Data extracted from a collection
———

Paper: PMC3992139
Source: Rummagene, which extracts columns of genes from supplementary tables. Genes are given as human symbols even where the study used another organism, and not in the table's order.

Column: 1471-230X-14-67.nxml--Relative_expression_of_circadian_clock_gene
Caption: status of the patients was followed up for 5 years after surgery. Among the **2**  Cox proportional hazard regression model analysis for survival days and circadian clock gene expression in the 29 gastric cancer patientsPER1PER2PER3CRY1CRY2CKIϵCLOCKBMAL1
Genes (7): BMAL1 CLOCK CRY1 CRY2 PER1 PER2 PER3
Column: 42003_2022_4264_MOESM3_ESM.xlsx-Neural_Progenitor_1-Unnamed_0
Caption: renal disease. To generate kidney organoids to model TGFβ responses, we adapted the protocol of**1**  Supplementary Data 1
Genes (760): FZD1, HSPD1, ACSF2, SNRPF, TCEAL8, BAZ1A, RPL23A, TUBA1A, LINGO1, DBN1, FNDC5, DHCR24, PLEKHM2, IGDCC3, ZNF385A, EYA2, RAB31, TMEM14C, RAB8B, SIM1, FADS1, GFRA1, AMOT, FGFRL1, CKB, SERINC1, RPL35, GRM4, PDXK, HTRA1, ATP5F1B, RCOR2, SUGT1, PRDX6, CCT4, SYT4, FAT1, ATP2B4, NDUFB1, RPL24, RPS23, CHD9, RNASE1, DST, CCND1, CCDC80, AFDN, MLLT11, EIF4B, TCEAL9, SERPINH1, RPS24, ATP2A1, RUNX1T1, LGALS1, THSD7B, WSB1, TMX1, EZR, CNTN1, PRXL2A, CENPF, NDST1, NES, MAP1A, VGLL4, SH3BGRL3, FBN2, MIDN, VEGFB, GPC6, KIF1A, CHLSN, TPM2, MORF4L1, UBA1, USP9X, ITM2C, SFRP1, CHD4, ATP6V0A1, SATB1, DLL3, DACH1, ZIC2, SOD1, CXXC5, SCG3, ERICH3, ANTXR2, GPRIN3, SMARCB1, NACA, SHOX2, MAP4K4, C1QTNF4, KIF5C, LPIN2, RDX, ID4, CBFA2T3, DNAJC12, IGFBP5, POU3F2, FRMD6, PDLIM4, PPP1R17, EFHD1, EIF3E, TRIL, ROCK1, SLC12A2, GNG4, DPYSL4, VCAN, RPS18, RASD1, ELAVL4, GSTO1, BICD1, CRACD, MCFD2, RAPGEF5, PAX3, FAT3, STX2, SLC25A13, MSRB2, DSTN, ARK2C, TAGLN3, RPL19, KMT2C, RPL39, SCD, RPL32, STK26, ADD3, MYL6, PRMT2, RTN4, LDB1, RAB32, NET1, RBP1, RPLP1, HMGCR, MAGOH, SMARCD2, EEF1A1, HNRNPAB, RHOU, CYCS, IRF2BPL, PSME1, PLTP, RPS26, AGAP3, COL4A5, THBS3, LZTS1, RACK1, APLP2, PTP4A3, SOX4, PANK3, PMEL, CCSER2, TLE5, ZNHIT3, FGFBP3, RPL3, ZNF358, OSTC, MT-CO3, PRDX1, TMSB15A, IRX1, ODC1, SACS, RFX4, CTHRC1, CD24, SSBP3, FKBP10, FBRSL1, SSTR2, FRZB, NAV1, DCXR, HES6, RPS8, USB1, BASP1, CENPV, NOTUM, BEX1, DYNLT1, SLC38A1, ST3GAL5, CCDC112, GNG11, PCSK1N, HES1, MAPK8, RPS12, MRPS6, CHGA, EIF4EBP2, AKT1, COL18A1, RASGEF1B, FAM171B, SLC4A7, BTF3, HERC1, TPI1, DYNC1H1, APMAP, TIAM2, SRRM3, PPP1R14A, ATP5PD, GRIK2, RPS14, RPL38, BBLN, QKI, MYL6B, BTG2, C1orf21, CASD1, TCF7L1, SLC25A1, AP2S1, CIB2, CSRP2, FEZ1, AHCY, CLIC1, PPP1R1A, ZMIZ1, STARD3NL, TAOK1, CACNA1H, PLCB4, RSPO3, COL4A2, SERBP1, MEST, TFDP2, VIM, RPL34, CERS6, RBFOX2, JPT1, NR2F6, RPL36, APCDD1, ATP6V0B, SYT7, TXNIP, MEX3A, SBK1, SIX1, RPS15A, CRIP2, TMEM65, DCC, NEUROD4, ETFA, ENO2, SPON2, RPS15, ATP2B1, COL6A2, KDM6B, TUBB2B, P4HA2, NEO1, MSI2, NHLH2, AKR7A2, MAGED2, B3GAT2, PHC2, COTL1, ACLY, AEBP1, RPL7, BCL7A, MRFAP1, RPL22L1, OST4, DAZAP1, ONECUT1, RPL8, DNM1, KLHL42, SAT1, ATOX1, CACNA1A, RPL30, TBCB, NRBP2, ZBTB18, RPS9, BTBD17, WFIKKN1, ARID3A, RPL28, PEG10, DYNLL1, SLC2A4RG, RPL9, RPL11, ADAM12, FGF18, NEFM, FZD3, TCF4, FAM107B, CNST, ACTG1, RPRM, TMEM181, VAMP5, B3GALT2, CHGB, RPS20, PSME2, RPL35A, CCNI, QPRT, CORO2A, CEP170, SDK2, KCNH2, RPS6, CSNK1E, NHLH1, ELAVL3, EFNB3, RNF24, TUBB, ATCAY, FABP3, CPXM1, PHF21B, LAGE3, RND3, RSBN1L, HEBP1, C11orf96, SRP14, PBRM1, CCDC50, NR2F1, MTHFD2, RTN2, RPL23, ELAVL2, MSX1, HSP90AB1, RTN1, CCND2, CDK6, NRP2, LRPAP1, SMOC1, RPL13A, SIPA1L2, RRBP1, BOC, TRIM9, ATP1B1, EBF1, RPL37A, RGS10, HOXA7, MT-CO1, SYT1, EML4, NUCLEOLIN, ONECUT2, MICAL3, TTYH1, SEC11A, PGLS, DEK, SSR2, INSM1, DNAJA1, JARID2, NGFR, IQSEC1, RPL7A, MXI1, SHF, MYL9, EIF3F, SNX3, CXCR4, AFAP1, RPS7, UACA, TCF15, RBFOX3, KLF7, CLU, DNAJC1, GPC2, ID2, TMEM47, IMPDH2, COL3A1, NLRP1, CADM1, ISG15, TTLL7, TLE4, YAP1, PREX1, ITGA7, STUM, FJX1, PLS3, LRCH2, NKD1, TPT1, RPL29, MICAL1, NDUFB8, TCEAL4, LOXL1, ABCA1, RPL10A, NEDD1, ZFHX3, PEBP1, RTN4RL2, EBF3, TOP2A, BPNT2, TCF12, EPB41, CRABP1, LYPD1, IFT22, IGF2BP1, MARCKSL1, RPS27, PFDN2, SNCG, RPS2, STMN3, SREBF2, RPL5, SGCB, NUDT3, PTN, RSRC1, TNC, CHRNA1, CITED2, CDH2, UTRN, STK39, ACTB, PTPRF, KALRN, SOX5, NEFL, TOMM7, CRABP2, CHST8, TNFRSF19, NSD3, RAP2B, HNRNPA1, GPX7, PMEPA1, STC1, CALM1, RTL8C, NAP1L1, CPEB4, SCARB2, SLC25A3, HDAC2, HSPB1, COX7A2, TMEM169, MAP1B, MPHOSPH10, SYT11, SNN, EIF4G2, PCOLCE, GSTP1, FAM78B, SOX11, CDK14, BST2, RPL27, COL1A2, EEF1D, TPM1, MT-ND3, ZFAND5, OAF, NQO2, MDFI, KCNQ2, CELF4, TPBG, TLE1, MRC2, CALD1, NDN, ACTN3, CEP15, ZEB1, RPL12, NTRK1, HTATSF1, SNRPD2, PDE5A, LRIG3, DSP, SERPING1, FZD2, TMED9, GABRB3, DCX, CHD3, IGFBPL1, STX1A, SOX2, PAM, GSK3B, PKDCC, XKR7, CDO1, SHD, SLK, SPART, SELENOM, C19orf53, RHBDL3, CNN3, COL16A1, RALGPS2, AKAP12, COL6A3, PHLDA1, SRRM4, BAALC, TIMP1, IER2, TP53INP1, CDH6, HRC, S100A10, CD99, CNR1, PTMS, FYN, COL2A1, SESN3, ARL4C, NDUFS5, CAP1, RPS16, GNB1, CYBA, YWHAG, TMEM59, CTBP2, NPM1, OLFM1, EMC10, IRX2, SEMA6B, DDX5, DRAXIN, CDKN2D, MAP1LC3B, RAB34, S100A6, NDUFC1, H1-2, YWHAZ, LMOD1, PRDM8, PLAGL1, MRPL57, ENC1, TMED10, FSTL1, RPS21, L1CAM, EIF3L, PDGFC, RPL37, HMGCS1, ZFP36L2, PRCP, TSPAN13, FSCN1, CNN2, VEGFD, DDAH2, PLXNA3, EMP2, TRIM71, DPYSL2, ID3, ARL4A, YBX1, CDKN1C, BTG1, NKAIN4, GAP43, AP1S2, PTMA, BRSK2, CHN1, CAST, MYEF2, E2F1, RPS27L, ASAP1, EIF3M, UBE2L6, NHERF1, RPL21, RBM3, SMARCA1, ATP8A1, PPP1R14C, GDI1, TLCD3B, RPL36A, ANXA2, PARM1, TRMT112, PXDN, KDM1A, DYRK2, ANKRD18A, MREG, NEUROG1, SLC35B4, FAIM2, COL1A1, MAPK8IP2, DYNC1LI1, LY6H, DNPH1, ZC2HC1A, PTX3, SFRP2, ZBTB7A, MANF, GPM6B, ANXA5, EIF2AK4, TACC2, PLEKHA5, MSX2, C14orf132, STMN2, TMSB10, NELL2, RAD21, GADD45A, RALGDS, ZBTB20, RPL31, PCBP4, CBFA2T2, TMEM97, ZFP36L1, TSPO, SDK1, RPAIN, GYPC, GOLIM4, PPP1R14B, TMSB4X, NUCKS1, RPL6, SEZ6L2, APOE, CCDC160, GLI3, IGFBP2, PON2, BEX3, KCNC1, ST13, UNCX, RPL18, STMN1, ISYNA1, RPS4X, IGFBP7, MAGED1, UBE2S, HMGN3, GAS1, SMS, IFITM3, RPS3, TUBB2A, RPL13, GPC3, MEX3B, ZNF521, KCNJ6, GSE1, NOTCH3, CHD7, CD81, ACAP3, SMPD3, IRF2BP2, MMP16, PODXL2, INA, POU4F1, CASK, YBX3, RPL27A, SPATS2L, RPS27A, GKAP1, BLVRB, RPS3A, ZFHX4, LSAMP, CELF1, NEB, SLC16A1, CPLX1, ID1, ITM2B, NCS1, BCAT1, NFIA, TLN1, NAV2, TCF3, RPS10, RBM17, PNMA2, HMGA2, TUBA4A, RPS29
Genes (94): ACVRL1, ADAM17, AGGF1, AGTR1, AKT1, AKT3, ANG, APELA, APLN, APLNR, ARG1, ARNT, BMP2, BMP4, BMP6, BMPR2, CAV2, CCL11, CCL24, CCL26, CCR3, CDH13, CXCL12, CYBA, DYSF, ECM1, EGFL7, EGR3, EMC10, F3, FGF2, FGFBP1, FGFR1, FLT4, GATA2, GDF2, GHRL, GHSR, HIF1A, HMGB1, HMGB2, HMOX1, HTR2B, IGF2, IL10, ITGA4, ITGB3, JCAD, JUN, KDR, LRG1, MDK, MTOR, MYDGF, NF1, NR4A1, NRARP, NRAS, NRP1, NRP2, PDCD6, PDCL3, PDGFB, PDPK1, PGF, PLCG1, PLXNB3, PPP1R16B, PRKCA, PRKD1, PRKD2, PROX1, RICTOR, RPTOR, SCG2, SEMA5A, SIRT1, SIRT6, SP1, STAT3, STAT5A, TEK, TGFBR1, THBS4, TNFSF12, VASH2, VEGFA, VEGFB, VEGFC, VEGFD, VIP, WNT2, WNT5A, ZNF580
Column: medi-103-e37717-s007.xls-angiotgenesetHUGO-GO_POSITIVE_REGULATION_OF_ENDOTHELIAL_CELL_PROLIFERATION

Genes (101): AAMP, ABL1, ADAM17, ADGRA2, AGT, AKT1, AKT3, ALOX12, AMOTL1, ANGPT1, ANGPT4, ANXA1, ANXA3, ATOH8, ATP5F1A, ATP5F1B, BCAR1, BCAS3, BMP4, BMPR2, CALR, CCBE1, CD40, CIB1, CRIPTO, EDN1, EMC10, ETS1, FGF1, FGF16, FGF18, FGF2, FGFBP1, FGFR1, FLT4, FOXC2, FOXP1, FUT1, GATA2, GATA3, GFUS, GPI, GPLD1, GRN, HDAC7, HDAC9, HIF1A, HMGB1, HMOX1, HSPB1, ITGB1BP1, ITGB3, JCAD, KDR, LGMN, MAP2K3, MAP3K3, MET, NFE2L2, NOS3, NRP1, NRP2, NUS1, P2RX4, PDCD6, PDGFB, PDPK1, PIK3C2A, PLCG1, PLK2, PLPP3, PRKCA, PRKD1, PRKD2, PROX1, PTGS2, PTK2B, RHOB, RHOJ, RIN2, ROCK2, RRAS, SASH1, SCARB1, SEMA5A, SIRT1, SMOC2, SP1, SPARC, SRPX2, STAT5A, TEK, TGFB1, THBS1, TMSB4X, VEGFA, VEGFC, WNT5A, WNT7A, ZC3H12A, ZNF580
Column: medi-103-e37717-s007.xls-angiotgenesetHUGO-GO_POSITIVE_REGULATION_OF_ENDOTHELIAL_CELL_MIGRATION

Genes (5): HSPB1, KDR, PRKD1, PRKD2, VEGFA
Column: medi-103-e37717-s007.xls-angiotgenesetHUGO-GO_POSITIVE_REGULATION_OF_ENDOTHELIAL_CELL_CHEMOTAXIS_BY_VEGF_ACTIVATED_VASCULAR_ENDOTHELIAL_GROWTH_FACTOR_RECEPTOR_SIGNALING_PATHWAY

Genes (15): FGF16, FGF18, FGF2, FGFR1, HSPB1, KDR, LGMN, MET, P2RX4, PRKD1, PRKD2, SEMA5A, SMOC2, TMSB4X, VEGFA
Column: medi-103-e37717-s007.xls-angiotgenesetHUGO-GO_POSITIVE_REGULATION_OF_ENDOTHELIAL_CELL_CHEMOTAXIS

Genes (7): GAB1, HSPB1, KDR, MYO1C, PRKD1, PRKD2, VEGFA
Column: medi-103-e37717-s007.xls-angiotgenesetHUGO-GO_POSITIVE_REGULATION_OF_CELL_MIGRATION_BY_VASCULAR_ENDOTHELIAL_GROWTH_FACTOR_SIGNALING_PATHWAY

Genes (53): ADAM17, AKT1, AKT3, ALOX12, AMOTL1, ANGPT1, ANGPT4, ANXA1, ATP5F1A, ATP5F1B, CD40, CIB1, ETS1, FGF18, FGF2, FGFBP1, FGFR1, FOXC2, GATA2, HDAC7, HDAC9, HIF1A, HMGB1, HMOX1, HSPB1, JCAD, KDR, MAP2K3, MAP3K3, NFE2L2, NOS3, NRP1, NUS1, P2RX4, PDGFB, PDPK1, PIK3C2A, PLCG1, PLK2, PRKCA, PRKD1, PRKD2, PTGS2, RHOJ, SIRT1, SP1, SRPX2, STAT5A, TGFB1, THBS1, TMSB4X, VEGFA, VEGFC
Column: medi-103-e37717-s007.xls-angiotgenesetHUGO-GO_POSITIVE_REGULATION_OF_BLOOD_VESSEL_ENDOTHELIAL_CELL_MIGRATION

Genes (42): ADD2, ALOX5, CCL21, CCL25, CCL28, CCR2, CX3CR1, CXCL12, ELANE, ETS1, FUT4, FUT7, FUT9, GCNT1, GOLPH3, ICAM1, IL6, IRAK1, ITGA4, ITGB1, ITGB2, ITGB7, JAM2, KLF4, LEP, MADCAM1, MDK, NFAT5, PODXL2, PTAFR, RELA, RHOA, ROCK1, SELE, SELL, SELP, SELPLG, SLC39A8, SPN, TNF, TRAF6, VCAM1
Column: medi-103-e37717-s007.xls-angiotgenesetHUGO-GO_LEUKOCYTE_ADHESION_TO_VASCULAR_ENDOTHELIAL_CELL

———

_Try it_: Go through the data above and find the lines with the word "LGMN". Copy each of those lines.

_Problem solution_:
Genes (101): AAMP, ABL1, ADAM17, ADGRA2, AGT, AKT1, AKT3, ALOX12, AMOTL1, ANGPT1, ANGPT4, ANXA1, ANXA3, ATOH8, ATP5F1A, ATP5F1B, BCAR1, BCAS3, BMP4, BMPR2, CALR, CCBE1, CD40, CIB1, CRIPTO, EDN1, EMC10, ETS1, FGF1, FGF16, FGF18, FGF2, FGFBP1, FGFR1, FLT4, FOXC2, FOXP1, FUT1, GATA2, GATA3, GFUS, GPI, GPLD1, GRN, HDAC7, HDAC9, HIF1A, HMGB1, HMOX1, HSPB1, ITGB1BP1, ITGB3, JCAD, KDR, LGMN, MAP2K3, MAP3K3, MET, NFE2L2, NOS3, NRP1, NRP2, NUS1, P2RX4, PDCD6, PDGFB, PDPK1, PIK3C2A, PLCG1, PLK2, PLPP3, PRKCA, PRKD1, PRKD2, PROX1, PTGS2, PTK2B, RHOB, RHOJ, RIN2, ROCK2, RRAS, SASH1, SCARB1, SEMA5A, SIRT1, SMOC2, SP1, SPARC, SRPX2, STAT5A, TEK, TGFB1, THBS1, TMSB4X, VEGFA, VEGFC, WNT5A, WNT7A, ZC3H12A, ZNF580
Genes (15): FGF16, FGF18, FGF2, FGFR1, HSPB1, KDR, LGMN, MET, P2RX4, PRKD1, PRKD2, SEMA5A, SMOC2, TMSB4X, VEGFA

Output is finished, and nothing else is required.